Origin and History
From Fermented Drink to Smooth-textured Bars
Our love of chocolate goes back at least 3000 years to South and Central America, where a fermented beer-like drink was made from the sweet, milky pulp surrounding the cacao beans. Later, the trees were grown by the Maya and then the Aztecs, who used the fire-roasted beans in a beverage that was considered an aphrodisiac. Cocoa beans were in such demand that they became a form of currency, and in the 1500s, one bean could buy a ripe avocado, 30 beans a small rabbit, and 100 beans a slave.
When the Spanish Conquistador Cortés was served a cup of xocolatl (“bitter water”) in 1519 by the Aztec ruler Montezuma, it was nothing like today’s chocolate beverages. The dried, roasted cacao nibs were ground into a paste and mixed with hot peppers, spices and dried flowers. It was bitter, lumpy, typically served cold, and solely for men of high status.
Although Columbus first introduced cocoa beans to Europe decades earlier, when Cortés brought the beans home to Holy Roman Emperor Charles V and added sugar and vanilla to the xocolatl recipe, a more user-friendly beverage was launched. This new “health” craze spread throughout Europe, first among the social elite… and a new era in chocolate began.
In 1828, Dutch chocolate entrepreneur Casparus Van Houten, Sr. developed a machine to press almost half of the fat out of cocoa beans, making it possible to create cocoa powder.
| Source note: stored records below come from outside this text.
A KEGG organism pathway
Organism: Mycoplasmopsis pulmonis (Prokaryotes > Bacteria > Mycoplasmatota > Mycoplasmopsis)

Interactions and regulation (reference wiring, genes placed by orthology):
  Key: -> activation, -| inhibition, => induced expression, =| repressed expression, --- binding, -+- dissociation, ..> indirect effect, -/- lost interaction, ... state change.
  Orthophosphoric monoester is linked to the complex of MYPU_1070 [phnC]/MYPU_2240 [phnC] + MYPU_1080 [phnE]/MYPU_2180 [phnE] + MYPU_2250 [phnD] (relation type not given)
  Spermidine/Putrescine is linked to the complex of MYPU_4250 [potA] + MYPU_4240 [potB] + MYPU_4230 [potC] + MYPU_4220 [potD] (relation type not given)
  Maltose/Maltodextrin is linked to MYPU_6410 [msmX] group (MYPU_6410 [msmX], MYPU_0990 [msmX], MYPU_0260 [msmX], MYPU_4970 [msmX]) (relation type not given)
  Galactose oligosaccharide/Cyclomaltodextrin/Maltodextrin is linked to the complex of MYPU_6410 [msmX] group + MYPU_6400 [ganQ] + MYPU_6390 [ganP] (relation type not given)
  Melibiose/Raffinose/Isomaltotriose is linked to MYPU_6410 [msmX] group (relation type not given)
  Mannitol/D-Sorbitol is linked to MYPU_6410 [msmX] group (relation type not given)
  Sucrose/Maltose/alpha,alpha-Trehalose is linked to MYPU_6410 [msmX] group (relation type not given)
  Oligopeptide is linked to the complex of MYPU_2860 [oppF]/MYPU_4130 [oppF] + MYPU_2850 [oppD]/MYPU_4120 [oppD] + MYPU_2840 [oppC]/MYPU_4110 [oppC]/MYPU_6080 [oppC] + MYPU_2830 [oppB]/MYPU_4100 [oppB] + MYPU_4150 [oppA] (relation type not given)
  Cellobiose is linked to MYPU_6410 [msmX] group (relation type not given)
  alpha-1,5-L-Arabinobiose/alpha-1,5-L-Arabinotriose/alpha-1,5-L-Arabinotetraose is linked to MYPU_6410 [msmX] group (relation type not given)
  Chitobiose is linked to MYPU_6410 [msmX] group (relation type not given)
  D-Glucose/D-Mannose is linked to MYPU_6410 [msmX] group (relation type not given)
  Adenosine/Inosine/Uridine is linked to the complex of MYPU_3460 [bmpA] + MYPU_6170 [nupC] + MYPU_6190 [nupA] + MYPU_6180 [nupB] (relation type not given)
  Biotin is linked to the complex of MYPU_3880 [ecfT] + MYPU_3860 [ecfA1] + MYPU_3870 [ecfA2] (relation type not given)

Genes:
  MYPU_4220: conserved hypothetical protein [K11069]
  MYPU_4230: SPERMIDINE/PUTRESCINE ABC TRANSPORTER PERMEASE PROTEIN POTC [K11070]
  MYPU_4240: SPERMIDINE/PUTRESCINE ABC TRANSPORTER PERMEASE PROTEIN POTB [K11071]
  MYPU_4250: SPERMIDINE/PUTRESCINE ABC TRANSPORTER ATP-BINDING PROTEIN POTA [K11072; EC 7.6.2.11]
  MYPU_6410: MALTODEXTRIN ABC TRANSPORTER ATP-BINDING PROTEIN MALK [K10112; EC 7.5.2.-]
  MYPU_0990: MULTIPLE SUGAR ABC TRANSPORTER ATP-BINDING PROTEIN [K10112; EC 7.5.2.-]
  MYPU_0260: ABC TRANSPORTER ATP-BINDING PROTEIN [K10112; EC 7.5.2.-]
  MYPU_4970: ABC TRANSPORTER ATP-BINDING PROTEIN [K10112; EC 7.5.2.-]
  MYPU_6390: MALTODEXTRIN ABC TRANSPORTER PERMEASE PROTEIN MALC [K15771]
  MYPU_6400: MALTODEXTRIN ABC TRANSPORTER PERMEASE PROTEIN MALD [K15772]
  MYPU_3430: P46-LIKE (Mycoplasma hyorhinis) LIPOPROTEIN [K10546]
  MYPU_3450: XYLOSE ABC TRANSPORTER PERMEASE PROTEIN [K10547]
  MYPU_3440: XYLOSE ABC TRANSPORTER ATP-BINDING PROTEIN [K10548; EC 7.5.2.-]
  MYPU_3460: ABC TRANSPORTER XYLOSE-BINDING LIPOPROTEIN [K07335]
  MYPU_6180: SUGAR ABC TRANSPORTER PERMEASE PROTEIN [K23535]
  MYPU_6170: SUGAR ABC TRANSPORTER PERMEASE PROTEIN [K23536]
  MYPU_6190: SUGAR ABC TRANSPORTER ATP-BINDING PROTEIN MGLA [K23537]
  MYPU_6000: HIGH AFFINITY RIBOSE TRANSPORT PROTEIN RBSD [K06726; EC 5.4.99.62]
  MYPU_2250: P37-LIKE (Mycoplasma hyorhinis) ABC TRANSPORTER SUBSTRATE-BINDING LIPOPROTEIN [K02044]
  MYPU_1080: P69-LIKE (Mycoplasma hyorhinis) ABC TRANSPORTER PERMEASE PROTEIN [K02042]
  MYPU_2180: P69-LIKE (Mycoplasma hyorhinis) ABC TRANSPORTER PERMEASE PROTEIN [K02042]
  MYPU_1070: ABC TRANSPORTER ATP-BINDING PROTEIN [K02041; EC 7.3.2.2]
  MYPU_2240: ABC TRANSPORTER ATP-BINDING PROTEIN [K02041; EC 7.3.2.2]
  MYPU_4150: LIPOPROTEIN [K15580]
  MYPU_2830: OLIGOPEPTIDE ABC TRANSPORTER PERMEASE PROTEIN [K15581]
  MYPU_4100: OLIGOPEPTIDE ABC TRANSPORTER SYSTEM PERMEASE PROTEIN OPPB [K15581]
  MYPU_2840: OLIGOPEPTIDE ABC TRANSPORTER PERMEASE PROTEIN [K15582]
  MYPU_4110: OLIGOPEPTIDE ABC TRANSPORTER SYSTEM PERMEASE PROTEIN OPPC [K15582]
  MYPU_6080: unknown; predicted coding region [K15582]
  MYPU_2850: OLIGOPEPTIDE ABC TRANSPORTER ATP-BINDING PROTEIN [K15583]
  MYPU_4120: OLIGOPEPTIDE ABC TRANSPORTER ATP-BINDING PROTEIN OPPD [K15583]
  MYPU_2860: OLIGOPEPTIDE ABC TRANSPORTER ATP-BINDING PROTEIN [K10823]
  MYPU_4130: OLIGOPEPTIDE ABC TRANSPORTER ATP-BINDING PROTEIN OPPF [K10823]
  MYPU_3880: ABC TRANSPORTER PERMEASE PROTEIN [K16785]
  MYPU_3860: ABC TRANSPORTER ATP-BINDING PROTEIN [K16786; EC 7.-.-.-]
  MYPU_3870: ABC TRANSPORTER ATP-BINDING PROTEIN [K16787; EC 7.-.-.-]

Name of this pathway: ABC transporters - Mycoplasmopsis pulmonis
KEGG pathway mpu02010
Class: Environmental Information Processing > Membrane transport

The ATP-binding cassette (ABC) transporters form one of the largest known protein families, and are widespread in bacteria, archaea, and eukaryotes. They couple ATP hydrolysis to active transport of a wide variety of substrates such as ions, sugars, lipids, sterols, peptides, proteins, and drugs. The structure of a prokaryotic ABC transporter usually consists of three components; typically two integral membrane proteins each having six transmembrane segments, two peripheral proteins that bind and hydrolyze ATP, and a periplasmic (or lipoprotein) substrate-binding protein. Many of the genes for the three components form operons as in fact observed in many bacterial and archaeal genomes. On the other hand, in a typical eukaryotic ABC transporter, the membrane spanning protein and the ATP-binding protein are fused, forming a multi-domain protein with the membrane-spanning domain (MSD) and the nucleotide-binding domain (NBD).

Cocoa could now be blended with sugar and remixed with cocoa butter to form bars. Casparus’ son Coenraad developed a way to make the powder less bitter and more water soluble; the result – Dutch process cocoa.
The mid-1800s saw many innovations in chocolate making. The first chocolate bar is believed to have been created in 1847 by J.S. Fry and Sons of England. Swiss candlemaker Daniel Peter created the first milk chocolate bar in 1875 with the help of Henri Nestlé, who devised a way to make powdered milk. Rudolphe Lindt invented conching, where chocolate solids are heated and ground for a smooth texture. Many well-known chocolate brands got their start at this time.
The latest major achievement was in 1912, when Belgian manufacturer Jean Neuhaus developed a technique for making bonbons, the popular filled and chocolate-dipped confections.